Once off the ship on March 15 she got a taxi to Central station, a bus to Broadmeadow and then the train back to her home in Dungog.
The next morning Cheryl woke up "as sick as a dog".
She had a sore throat, hacking cough, headache, shortness of breath, a high temperature and a lack of appetite.
She called her GP who organised a script for antibiotics for her as she has underlying health conditions - she's had previous bouts of pneumonia plus she has chronic asthma.
She asked to be tested for coronavirus but was told she didn't meet the (then) criteria - although she had been on a cruise she had not been out of Australian waters.
She was calling her GP each day to give an update of her symptoms and by day eight, March 24 she was tested for coronavirus.
When she got the call to say she was positive she was hardly surprised. She was told to quarantine - which she had already been doing.
She posted on a community page on Facebook letting others know she was one of the confirmed cases in the shire.
"People were talking about it and I basically outed myself," she said.
"As far as I was concerned the community needed to know.
"I didn't want people fearing where it was.

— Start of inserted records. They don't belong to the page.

One subsystem of AGORA 1.03 Streptococcus constellatus subsp. pharyngis SK1060, a genome-scale metabolic model of Streptococcus constellatus subsp. pharyngis SK1060: 145 reactions and 136 genes.

reaction | equation | compartment | EC | gene rule | PMID
Demand for ATP, Cytosolic | ATP + H2O → ADP + H+ + phosphate | cytosol | - | g.23362.CDS.1152 | -
DNA replication | → DNA replication | cytosol | - | (g.23362.CDS.866) and (g.23362.CDS.509 or g.23362.CDS.941 or g.23362.CDS.636 or g.23362.CDS.933) and (g.23362.CDS.1771) and (g.23362.CDS.836) and (g.23362.CDS.1755) and (g.23362.CDS.316 or g.23362.CDS.77) and (g.23362.CDS.1013 or g.23362.CDS.1702) and (g.23362.CDS.732 or g.23362.CDS.921 or g.23362.CDS.631) and (g.23362.CDS.242) and (g.23362.CDS.1709) and (g.23362.CDS.876 or g.23362.CDS.451) and (g.23362.CDS.757 or g.23362.CDS.863) and (g.23362.CDS.1686 or g.23362.CDS.1780) and (g.23362.CDS.409) and (g.23362.CDS.33 or g.23362.CDS.171) and (g.23362.CDS.1606) and (g.23362.CDS.1288) and (g.23362.CDS.1692 or g.23362.CDS.718 or g.23362.CDS.603) and (g.23362.CDS.604) and (g.23362.CDS.787 or g.23362.CDS.865) and (g.23362.CDS.2204) | -
Protein biosynthesis | → Protein biosynthesis | cytosol | - | (g.23362.CDS.2091) and (g.23362.CDS.2192) and (g.23362.CDS.1827) and (g.23362.CDS.2420 or g.23362.CDS.1835) and (g.23362.CDS.938) and (g.23362.CDS.590) and (g.23362.CDS.2182) and (g.23362.CDS.2378) and (g.23362.CDS.640) and (g.23362.CDS.2099) and (g.23362.CDS.2394) and (g.23362.CDS.1392 or g.23362.CDS.1909) and (g.23362.CDS.1866 or g.23362.CDS.1048) and (g.23362.CDS.195) and (g.23362.CDS.2187) and (g.23362.CDS.2016) and (g.23362.CDS.8) and (g.23362.CDS.2269) and (g.23362.CDS.1402) and (g.23362.CDS.1961) and (g.23362.CDS.1972) and (g.23362.CDS.2088) and (g.23362.CDS.158) and (g.23362.CDS.2238) and (g.23362.CDS.2178) and (g.23362.CDS.1748) and (g.23362.CDS.1977) and (g.23362.CDS.745) and (g.23362.CDS.2379) and (g.23362.CDS.296) and (g.23362.CDS.609) and (g.23362.CDS.878) and (g.23362.CDS.27) and (g.23362.CDS.1604) and (g.23362.CDS.848) and (g.23362.CDS.2287) and (g.23362.CDS.2311) and (g.23362.CDS.2122) and (g.23362.CDS.2314) and (g.23362.CDS.285) and (g.23362.CDS.1130) and (g.23362.CDS.696) and (g.23362.CDS.374 or g.23362.CDS.894) and (g.23362.CDS.2441) and (g.23362.CDS.2397) and (g.23362.CDS.1622) and (g.23362.CDS.1438) and (g.23362.CDS.2368) and (g.23362.CDS.908) and (g.23362.CDS.2116) and (g.23362.CDS.2002) and (g.23362.CDS.2085 or g.23362.CDS.2268) and (g.23362.CDS.996 or g.23362.CDS.1339) and (g.23362.CDS.2166) and (g.23362.CDS.70) and (g.23362.CDS.1358 or g.23362.CDS.1457) and (g.23362.CDS.1205) and (g.23362.CDS.2253) and (g.23362.CDS.1410 or g.23362.CDS.972) and (g.23362.CDS.106) and (g.23362.CDS.1375) and (g.23362.CDS.525) and (g.23362.CDS.83) and (g.23362.CDS.1998) and (g.23362.CDS.1385) and (g.23362.CDS.2092) and (g.23362.CDS.1090) and (g.23362.CDS.2396) and (g.23362.CDS.2125 or g.23362.CDS.2168) and (g.23362.CDS.888) and (g.23362.CDS.2306) and (g.23362.CDS.1822 or g.23362.CDS.1743) and (g.23362.CDS.1034) | -
RNA transcription | → RNA transcription | cytosol | - | (g.23362.CDS.1368) and (g.23362.CDS.1448) and (g.23362.CDS.913) and (g.23362.CDS.2359 or g.23362.CDS.1963) and (g.23362.CDS.1988 or g.23362.CDS.1147) and (g.23362.CDS.1555) and (g.23362.CDS.479) and (g.23362.CDS.1834) and (g.23362.CDS.1269 or g.23362.CDS.1997) and (g.23362.CDS.2376) and (g.23362.CDS.1839) and (g.23362.CDS.858) and (g.23362.CDS.101 or g.23362.CDS.223) | -
Boundary reactions, cytosol, leaves the system: 2-(Hydroxymethyl)phenol; 5-Methylthio-D-ribose; Hydroquinone; L-homocysteine.
Boundary reactions, cytosol, both ways: 4,5-dihydroxy-2,3-pentanedione; Produced biomass; Peptidoglycan polymer (n-1 subunits).
Boundary reactions, extracellular space, both ways: meso-2,6-Diaminoheptanedioate; 2-Demethylmenaquinone 8; 2-Oxobutanoate; L-dopa; 3-methyl-2-oxopentanoate; 4-hydroxybenzoate; 5-hydroxy-L-tryptophan; acetate; acetaldehyde; N-acetyl-D-glucosamine; Adenine; L-alanine; L-alanyl-L-aspartate; L-alanyl-L-glutamine; L-alanyl-L-glutamate; L-alanylglycine; L-alanyl-L-histidine; L-alanyl-L-leucine; L-alanyl-L-threonine; L-arabinose; Arbutin; L-argininium(1+); L-asparagine; L-aspartate(1-); Biotin; calcium(2+); Cadmium; cellobiose; L-cysteinylglycine; chorismate; N,N-diacetylchitobiose; Chloride; carbon dioxide; Co2+; cytosine; Cu2+; L-cysteine; Cytidine; 2-deoxyadenosine; Deoxycytidine; dopaminium(1+); ethanol; Fe2+; Fe3+; Folate; Formate; D-Fructose; D-Galactose; galactitol; D-Glucosamine; glycolaldehyde; D-glucose; L-glutamine; L-glutamate(1-); Glycine; Glycyl-L-asparagine; Glycyl-L-aspartate; glycine betaine; Glycerol; Gly-Cys; Glycyl-L-glutamine; Glycyl-L-glutamate; Glycylleucine; Glycyl-L-methionine; Glycylphenylalanine; Glycylproline; Glycyl-L-tyrosine; Guanine; proton; Water; Hg2+; L-histidine; histamium; L-isoleucine; potassium; (S)-lactate; Lactose; L-leucine; L-lysinium(1+); Maltose; Maltohexaose; maltotriose; D-Mannose; D-Methionine; L-methionine; L-methionyl-L-alanine; L-methionine-R-sulfoxide; L-Methionine Sulfoxide; magnesium; Mn2+; D-Mannitol; Menaquinone 8; Sodium; Nicotinate; Ammonium; Nitrite; Nitrate; O2; octadecanoate (n-C18:0); Ornithine; Lead; L-phenylalanine; Protoheme; hydrogenphosphate; (R)-Pantothenate; propionate; L-proline; Putrescine; Pyridoxamine; Pyridoxal; Pyridoxine; Ubiquinone-8; Riboflavin; Salicin; D-glucitol; L-serine; Siroheme; sulfate; Spermidine; serotonin(1+); Succinate; Sucrose; Thiamin; L-threonine; Thymidine; Trehalose; L-tryptophan; tryptaminium; tyraminium; L-tyrosine; uracil; Uridine; L-valine; Zinc.

Genes: g.23362.CDS.1152, g.23362.CDS.866, g.23362.CDS.509, g.23362.CDS.941, g.23362.CDS.636, g.23362.CDS.933, g.23362.CDS.1771, g.23362.CDS.836, g.23362.CDS.1755, g.23362.CDS.316, g.23362.CDS.77, g.23362.CDS.1013, g.23362.CDS.1702, g.23362.CDS.732, g.23362.CDS.921, g.23362.CDS.631, g.23362.CDS.242, g.23362.CDS.1709, g.23362.CDS.876, g.23362.CDS.451, g.23362.CDS.757, g.23362.CDS.863, g.23362.CDS.1686, g.23362.CDS.1780, g.23362.CDS.409, g.23362.CDS.33, g.23362.CDS.171, g.23362.CDS.1606, g.23362.CDS.1288, g.23362.CDS.1692, g.23362.CDS.718, g.23362.CDS.603, g.23362.CDS.604, g.23362.CDS.787, g.23362.CDS.865, g.23362.CDS.2204, g.23362.CDS.2091, g.23362.CDS.2192, g.23362.CDS.1827, g.23362.CDS.2420, g.23362.CDS.1835, g.23362.CDS.938, g.23362.CDS.590, g.23362.CDS.2182, g.23362.CDS.2378, g.23362.CDS.640, g.23362.CDS.2099, g.23362.CDS.2394, g.23362.CDS.1392, g.23362.CDS.1909, g.23362.CDS.1866, g.23362.CDS.1048, g.23362.CDS.195, g.23362.CDS.2187, g.23362.CDS.2016, g.23362.CDS.8, g.23362.CDS.2269, g.23362.CDS.1402, g.23362.CDS.1961, g.23362.CDS.1972, g.23362.CDS.2088, g.23362.CDS.158, g.23362.CDS.2238, g.23362.CDS.2178, g.23362.CDS.1748, g.23362.CDS.1977, g.23362.CDS.745, g.23362.CDS.2379, g.23362.CDS.296, g.23362.CDS.609, g.23362.CDS.878, g.23362.CDS.27, g.23362.CDS.1604, g.23362.CDS.848, g.23362.CDS.2287, g.23362.CDS.2311, g.23362.CDS.2122, g.23362.CDS.2314, g.23362.CDS.285, g.23362.CDS.1130, g.23362.CDS.696, g.23362.CDS.374, g.23362.CDS.894, g.23362.CDS.2441, g.23362.CDS.2397, g.23362.CDS.1622, g.23362.CDS.1438, g.23362.CDS.2368, g.23362.CDS.908, g.23362.CDS.2116, g.23362.CDS.2002, g.23362.CDS.2085, g.23362.CDS.2268, g.23362.CDS.996, g.23362.CDS.1339, g.23362.CDS.2166, g.23362.CDS.70, g.23362.CDS.1358, g.23362.CDS.1457, g.23362.CDS.1205, g.23362.CDS.2253, g.23362.CDS.1410, g.23362.CDS.972, g.23362.CDS.106, g.23362.CDS.1375, g.23362.CDS.525, g.23362.CDS.83, g.23362.CDS.1998, g.23362.CDS.1385, g.23362.CDS.2092, g.23362.CDS.1090, g.23362.CDS.2396, g.23362.CDS.2125, g.23362.CDS.2168, g.23362.CDS.888, g.23362.CDS.2306, g.23362.CDS.1822, g.23362.CDS.1743, g.23362.CDS.1034, g.23362.CDS.1368, g.23362.CDS.1448, g.23362.CDS.913, g.23362.CDS.2359, g.23362.CDS.1963, g.23362.CDS.1988, g.23362.CDS.1147, g.23362.CDS.1555, g.23362.CDS.479, g.23362.CDS.1834, g.23362.CDS.1269, g.23362.CDS.1997, g.23362.CDS.2376, g.23362.CDS.1839, g.23362.CDS.858, g.23362.CDS.101, g.23362.CDS.223

Subsystem: Exchange/demand reaction
# Monobactam biosynthesis - Hymenobacter sp. DG25B
KEGG pathway hyd00261
Organism: Hymenobacter sp. DG25B (Prokaryotes > Bacteria > Bacteroidota > Hymenobacter)
Class: Metabolism > Biosynthesis of other secondary metabolites

## Reactions
* L-Aspartate => 4-Phospho-L-aspartate. ATP + L-Aspartate <=> ADP + 4-Phospho-L-aspartate (R00480, EC 2.7.2.4). Catalysed by aspartate kinase: PK28_09015, PK28_12580.
* Sulfate => Adenylyl sulfate. ATP + Sulfate <=> Diphosphate + Adenylyl sulfate (R00529, EC 2.7.7.4). Catalysed by sulfate adenylyltransferase subunit 1: PK28_08435; sulfate adenylyltransferase subunit 2: PK28_08440.
* Pyruvate + L-Aspartate 4-semialdehyde => (2S,4S)-4-Hydroxy-2,3,4,5-tetrahydrodipicolinate. L-Aspartate 4-semialdehyde + Pyruvate <=> (2S,4S)-4-Hydroxy-2,3,4,5-tetrahydrodipicolinate + H2O (R10147, EC 4.3.3.7). Catalysed by 4-hydroxy-tetrahydrodipicolinate synthase: PK28_09510.
* (2S,4S)-4-Hydroxy-2,3,4,5-tetrahydrodipicolinate => 2,3,4,5-Tetrahydrodipicolinate. 2,3,4,5-Tetrahydrodipicolinate + NAD+ + H2O <=> (2S,4S)-4-Hydroxy-2,3,4,5-tetrahydrodipicolinate + NADH + H+ (R04198, EC 1.17.1.8). Catalysed by 4-hydroxy-tetrahydrodipicolinate reductase: PK28_13585.
* (2S,4S)-4-Hydroxy-2,3,4,5-tetrahydrodipicolinate => 2,3,4,5-Tetrahydrodipicolinate. 2,3,4,5-Tetrahydrodipicolinate + NADP+ + H2O <=> (2S,4S)-4-Hydroxy-2,3,4,5-tetrahydrodipicolinate + NADPH + H+ (R04199, EC 1.17.1.8). Catalysed by 4-hydroxy-tetrahydrodipicolinate reductase: PK28_13585.

## Other genes on the map
* PK28_16035: aspartate-semialdehyde dehydrogenase [K00133; EC 1.2.1.11]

I wanted people to know I was doing the right thing and in quarantine."
She was advised to have her lungs checked out which revealed she had likely had developed pneumonia in the first week.
Cheryl was told she could come out of self isolation last weekend. Despite now testing negative for the virus she has no plans to go out without a mask - for her own safety.
"My immune system is now compromised and if I do go out I will have a mask on to protect myself," she said.
"Even when all this is over I will make sure when I am out and about and in the street I will have a mask on."
Her friend last week received an email from Cunard with a letter attached from NSW Health advising there was one confirmed case of coronavirus on the cruise.
The passengers were advised if they had any symptoms prior to March 31 to consult a doctor .
Her friend also received an email from Queensland Health asking her self isolate and not to leave her home.
"I'd have to be the unluckiest person in the world, to be the one and only person on board to get coronavrius." said Cheryl.
"I don't believe there was only one. On a Facebook page I am on friends have had relatives on the exact same cruise who had developed symptoms."
There were more than 2000 passengers on the cruise.
"There's no way they can say the Queen Elizabeth wouldn't have had it on board. All these other ships have got it, why would they be any different?"
She said her Tasmanian friends have had a "dreadful time" stressed and worrying they may have been infected when she visited them.
Cheryl is adamant she will not cruise again.
"I do see cruising very differently now, very much so," she said.
"I think a lot of cruises are targeted at older people and I don't think older people should go on cruises for the simple reason the terminology that they are using at the moment is they are a human petri dish and yes, they are.
I don't think older people should go on cruises for the simple reason the terminology that they are using at the moment is they are a human Petri dish and yes, they are.
- Cheryl Lavender
"I've decided I'm not doing one again."
She welcomed the broader testing now available and the new social distancing rules.
And when the world returns to normal what is she looking forward to?
She is about to start to build a house in Tasmania. Her children live in Sydney and she said it will actually take less time to get to their homes from Tasmania.